EXERCISE BRIEF | Search the records for "Crotonoyl" and copy each line that holds it.

= = =

## Reaction sequence 2
1. Palmitoyl-CoA <=> trans-Hexadec-2-enoyl-CoA. Palmitoyl-CoA + FAD <=> trans-Hexadec-2-enoyl-CoA + FADH2 (R01279, EC 1.3.8.7, 1.3.8.8, 1.3.99.-). Catalysed by acyl-CoA dehydrogenase: Vapar_1312, Vapar_2628, Vapar_4712, Vapar_5041, Vapar_6158, Vapar_6219; long-chain-acyl-CoA dehydrogenase: Vapar_0443, Vapar_5772; acyl-CoA dehydrogenase: Vapar_1437.
2. trans-Hexadec-2-enoyl-CoA <=> (S)-3-Hydroxyhexadecanoyl-CoA. (S)-3-Hydroxyhexadecanoyl-CoA <=> trans-Hexadec-2-enoyl-CoA + H2O (R04738, EC 4.2.1.17). Catalysed by enoyl-CoA hydratase: Vapar_4646; 3-hydroxyacyl-CoA dehydrogenase / enoyl-CoA hydratase / 3-hydroxybutyryl-CoA epimerase: Vapar_5874.
3. (S)-3-Hydroxyhexadecanoyl-CoA <=> 3-Oxopalmitoyl-CoA. (S)-3-Hydroxyhexadecanoyl-CoA + NAD+ <=> 3-Oxopalmitoyl-CoA + NADH + H+ (R04737, EC 1.1.1.35). Catalysed by 3-hydroxyacyl-CoA dehydrogenase / enoyl-CoA hydratase / 3-hydroxybutyryl-CoA epimerase: Vapar_5874; 3-hydroxyacyl-CoA dehydrogenase: Vapar_0812, Vapar_0844, Vapar_2925.
4. 3-Oxopalmitoyl-CoA <=> Tetradecanoyl-CoA + Acetyl-CoA. Tetradecanoyl-CoA + Acetyl-CoA <=> CoA + 3-Oxopalmitoyl-CoA (R03991, EC 2.3.1.16). Catalysed by acetyl-CoA acyltransferase: Vapar_0814, Vapar_3455.
5. Tetradecanoyl-CoA <=> trans-Tetradec-2-enoyl-CoA. Tetradecanoyl-CoA + FAD <=> trans-Tetradec-2-enoyl-CoA + FADH2 (R03990, EC 1.3.8.7, 1.3.8.8, 1.3.99.-). Catalysed by acyl-CoA dehydrogenase: Vapar_1312, Vapar_2628, Vapar_4712, Vapar_5041, Vapar_6158, Vapar_6219; long-chain-acyl-CoA dehydrogenase: Vapar_0443, Vapar_5772; acyl-CoA dehydrogenase: Vapar_1437.
6. trans-Tetradec-2-enoyl-CoA <=> (S)-3-Hydroxytetradecanoyl-CoA. (S)-3-Hydroxytetradecanoyl-CoA <=> trans-Tetradec-2-enoyl-CoA + H2O (R04740, EC 4.2.1.17). Catalysed by enoyl-CoA hydratase: Vapar_4646; 3-hydroxyacyl-CoA dehydrogenase / enoyl-CoA hydratase / 3-hydroxybutyryl-CoA epimerase: Vapar_5874.
7. (S)-3-Hydroxytetradecanoyl-CoA <=> 3-Oxotetradecanoyl-CoA. (S)-3-Hydroxytetradecanoyl-CoA + NAD+ <=> 3-Oxotetradecanoyl-CoA + NADH (R04739, EC 1.1.1.35). Catalysed by 3-hydroxyacyl-CoA dehydrogenase / enoyl-CoA hydratase / 3-hydroxybutyryl-CoA epimerase: Vapar_5874; 3-hydroxyacyl-CoA dehydrogenase: Vapar_0812, Vapar_0844, Vapar_2925.
8. 3-Oxotetradecanoyl-CoA <=> Lauroyl-CoA + Acetyl-CoA. Lauroyl-CoA + Acetyl-CoA <=> CoA + 3-Oxotetradecanoyl-CoA (R03858, EC 2.3.1.16). Catalysed by acetyl-CoA acyltransferase: Vapar_0814, Vapar_3455.
9. Lauroyl-CoA <=> 2-trans-Dodecenoyl-CoA. Lauroyl-CoA + FAD <=> 2-trans-Dodecenoyl-CoA + FADH2 (R03857, EC 1.3.8.7, 1.3.8.8, 1.3.99.-). Catalysed by acyl-CoA dehydrogenase: Vapar_1312, Vapar_2628, Vapar_4712, Vapar_5041, Vapar_6158, Vapar_6219; long-chain-acyl-CoA dehydrogenase: Vapar_0443, Vapar_5772; acyl-CoA dehydrogenase: Vapar_1437.
10. 2-trans-Dodecenoyl-CoA <=> (S)-3-Hydroxydodecanoyl-CoA. (S)-3-Hydroxydodecanoyl-CoA <=> 2-trans-Dodecenoyl-CoA + H2O (R04170, EC 4.2.1.17). Catalysed by enoyl-CoA hydratase: Vapar_4646; 3-hydroxyacyl-CoA dehydrogenase / enoyl-CoA hydratase / 3-hydroxybutyryl-CoA epimerase: Vapar_5874.
11. (S)-3-Hydroxydodecanoyl-CoA <=> 3-Oxododecanoyl-CoA. (S)-3-Hydroxydodecanoyl-CoA + NAD+ <=> 3-Oxododecanoyl-CoA + NADH + H+ (R04741, EC 1.1.1.35). Catalysed by 3-hydroxyacyl-CoA dehydrogenase / enoyl-CoA hydratase / 3-hydroxybutyryl-CoA epimerase: Vapar_5874; 3-hydroxyacyl-CoA dehydrogenase: Vapar_0812, Vapar_0844, Vapar_2925.
12. 3-Oxododecanoyl-CoA <=> Decanoyl-CoA + Acetyl-CoA. Decanoyl-CoA + Acetyl-CoA <=> CoA + 3-Oxododecanoyl-CoA (R04742, EC 2.3.1.16). Catalysed by acetyl-CoA acyltransferase: Vapar_0814, Vapar_3455.
13. Decanoyl-CoA <=> trans-Dec-2-enoyl-CoA. Decanoyl-CoA + FAD <=> trans-Dec-2-enoyl-CoA + FADH2 (R04754, EC 1.3.8.7, 1.3.8.8, 1.3.99.-). Catalysed by acyl-CoA dehydrogenase: Vapar_1312, Vapar_2628, Vapar_4712, Vapar_5041, Vapar_6158, Vapar_6219; long-chain-acyl-CoA dehydrogenase: Vapar_0443, Vapar_5772; acyl-CoA dehydrogenase: Vapar_1437.
14. trans-Dec-2-enoyl-CoA <=> (S)-Hydroxydecanoyl-CoA. (S)-Hydroxydecanoyl-CoA <=> trans-Dec-2-enoyl-CoA + H2O (R04744, EC 4.2.1.17). Catalysed by enoyl-CoA hydratase: Vapar_4646; 3-hydroxyacyl-CoA dehydrogenase / enoyl-CoA hydratase / 3-hydroxybutyryl-CoA epimerase: Vapar_5874.
15. (S)-Hydroxydecanoyl-CoA <=> 3-Oxodecanoyl-CoA. (S)-Hydroxydecanoyl-CoA + NAD+ <=> 3-Oxodecanoyl-CoA + NADH + H+ (R04743, EC 1.1.1.35). Catalysed by 3-hydroxyacyl-CoA dehydrogenase: Vapar_0812, Vapar_0844, Vapar_2925.
16. 3-Oxodecanoyl-CoA <=> Octanoyl-CoA + Acetyl-CoA. Octanoyl-CoA + Acetyl-CoA <=> CoA + 3-Oxodecanoyl-CoA (R03778, EC 2.3.1.16). Catalysed by acetyl-CoA acyltransferase: Vapar_0814, Vapar_3455.
17. Octanoyl-CoA <=> trans-Oct-2-enoyl-CoA. Octanoyl-CoA + FAD <=> trans-Oct-2-enoyl-CoA + FADH2 (R03777, EC 1.3.8.7, 1.3.8.8, 1.3.99.-). Catalysed by acyl-CoA dehydrogenase: Vapar_1312, Vapar_2628, Vapar_4712, Vapar_5041, Vapar_6158, Vapar_6219; long-chain-acyl-CoA dehydrogenase: Vapar_0443, Vapar_5772; acyl-CoA dehydrogenase: Vapar_1437.
18. trans-Oct-2-enoyl-CoA <=> (S)-3-Hydroxyoctanoyl-CoA. (S)-3-Hydroxyoctanoyl-CoA <=> trans-Oct-2-enoyl-CoA + H2O (R04746, EC 4.2.1.17). Catalysed by enoyl-CoA hydratase: Vapar_4646; 3-hydroxyacyl-CoA dehydrogenase / enoyl-CoA hydratase / 3-hydroxybutyryl-CoA epimerase: Vapar_5874.
19. (S)-3-Hydroxyoctanoyl-CoA <=> 3-Oxooctanoyl-CoA. (S)-3-Hydroxyoctanoyl-CoA + NAD+ <=> 3-Oxooctanoyl-CoA + NADH + H+ (R04745, EC 1.1.1.35). Catalysed by 3-hydroxyacyl-CoA dehydrogenase / enoyl-CoA hydratase / 3-hydroxybutyryl-CoA epimerase: Vapar_5874; 3-hydroxyacyl-CoA dehydrogenase: Vapar_0812, Vapar_0844, Vapar_2925.
20. 3-Oxooctanoyl-CoA <=> Hexanoyl-CoA + Acetyl-CoA. Hexanoyl-CoA + Acetyl-CoA <=> CoA + 3-Oxooctanoyl-CoA (R04747, EC 2.3.1.16). Catalysed by acetyl-CoA acyltransferase: Vapar_0814, Vapar_3455.
21. Hexanoyl-CoA <=> trans-Hex-2-enoyl-CoA. Hexanoyl-CoA + FAD <=> trans-Hex-2-enoyl-CoA + FADH2 (R04751, EC 1.3.8.1, 1.3.8.7, 1.3.8.8, 1.3.99.-). Catalysed by butyryl-CoA dehydrogenase: Vapar_4730; acyl-CoA dehydrogenase: Vapar_1312, Vapar_2628, Vapar_4712, Vapar_5041, Vapar_6158, Vapar_6219; long-chain-acyl-CoA dehydrogenase: Vapar_0443, Vapar_5772; acyl-CoA dehydrogenase: Vapar_1437.
22. trans-Hex-2-enoyl-CoA <=> (S)-Hydroxyhexanoyl-CoA. (S)-Hydroxyhexanoyl-CoA <=> trans-Hex-2-enoyl-CoA + H2O (R04749, EC 4.2.1.17). Catalysed by enoyl-CoA hydratase: Vapar_4646; 3-hydroxyacyl-CoA dehydrogenase / enoyl-CoA hydratase / 3-hydroxybutyryl-CoA epimerase: Vapar_5874.
23. (S)-Hydroxyhexanoyl-CoA <=> 3-Oxohexanoyl-CoA. (S)-Hydroxyhexanoyl-CoA + NAD+ <=> 3-Oxohexanoyl-CoA + NADH + H+ (R04748, EC 1.1.1.35). Catalysed by 3-hydroxyacyl-CoA dehydrogenase / enoyl-CoA hydratase / 3-hydroxybutyryl-CoA epimerase: Vapar_5874; 3-hydroxyacyl-CoA dehydrogenase: Vapar_0812, Vapar_0844, Vapar_2925.
24. 3-Oxohexanoyl-CoA <=> Butanoyl-CoA + Acetyl-CoA. Acetyl-CoA + Butanoyl-CoA <=> CoA + 3-Oxohexanoyl-CoA (R01177, EC 2.3.1.16, 2.3.1.9). Catalysed by acetyl-CoA C-acetyltransferase: Vapar_0445, Vapar_0843, Vapar_1841, Vapar_2023, Vapar_2923, Vapar_4732, Vapar_5341, Vapar_5357, Vapar_5670, Vapar_5873; acetyl-CoA acyltransferase: Vapar_0814, Vapar_3455.
25. Butanoyl-CoA <=> Crotonoyl-CoA. Butanoyl-CoA + FAD <=> FADH2 + Crotonoyl-CoA (R01175, EC 1.3.8.1, 1.3.8.7, 1.3.99.-). Catalysed by butyryl-CoA dehydrogenase: Vapar_4730; acyl-CoA dehydrogenase: Vapar_1312, Vapar_2628, Vapar_4712, Vapar_5041, Vapar_6158, Vapar_6219; acyl-CoA dehydrogenase: Vapar_1437.
26. Crotonoyl-CoA <=> (S)-3-Hydroxybutanoyl-CoA. (S)-3-Hydroxybutanoyl-CoA <=> Crotonoyl-CoA + H2O (R03026, EC 4.2.1.17). Catalysed by enoyl-CoA hydratase: Vapar_4646; 3-hydroxyacyl-CoA dehydrogenase / enoyl-CoA hydratase / 3-hydroxybutyryl-CoA epimerase: Vapar_5874.
27. (S)-3-Hydroxybutanoyl-CoA <=> Acetoacetyl-CoA. (S)-3-Hydroxybutanoyl-CoA + NAD+ <=> Acetoacetyl-CoA + NADH + H+ (R01975, EC 1.1.1.35). Catalysed by 3-hydroxyacyl-CoA dehydrogenase / enoyl-CoA hydratase / 3-hydroxybutyryl-CoA epimerase: Vapar_5874; 3-hydroxyacyl-CoA dehydrogenase: Vapar_0812, Vapar_0844, Vapar_2925.
28. Acetoacetyl-CoA <=> Acetyl-CoA. 2 Acetyl-CoA <=> CoA + Acetoacetyl-CoA (R00238, EC 2.3.1.16, 2.3.1.9). Catalysed by acetyl-CoA C-acetyltransferase: Vapar_0445, Vapar_0843, Vapar_1841, Vapar_2023, Vapar_2923, Vapar_4732, Vapar_5341, Vapar_5357, Vapar_5670, Vapar_5873; acetyl-CoA acyltransferase: Vapar_0814, Vapar_3455.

= = =

WRITTEN SOLUTION |
25. Butanoyl-CoA <=> Crotonoyl-CoA. Butanoyl-CoA + FAD <=> FADH2 + Crotonoyl-CoA (R01175, EC 1.3.8.1, 1.3.8.7, 1.3.99.-). Catalysed by butyryl-CoA dehydrogenase: Vapar_4730; acyl-CoA dehydrogenase: Vapar_1312, Vapar_2628, Vapar_4712, Vapar_5041, Vapar_6158, Vapar_6219; acyl-CoA dehydrogenase: Vapar_1437.
26. Crotonoyl-CoA <=> (S)-3-Hydroxybutanoyl-CoA. (S)-3-Hydroxybutanoyl-CoA <=> Crotonoyl-CoA + H2O (R03026, EC 4.2.1.17). Catalysed by enoyl-CoA hydratase: Vapar_4646; 3-hydroxyacyl-CoA dehydrogenase / enoyl-CoA hydratase / 3-hydroxybutyryl-CoA epimerase: Vapar_5874.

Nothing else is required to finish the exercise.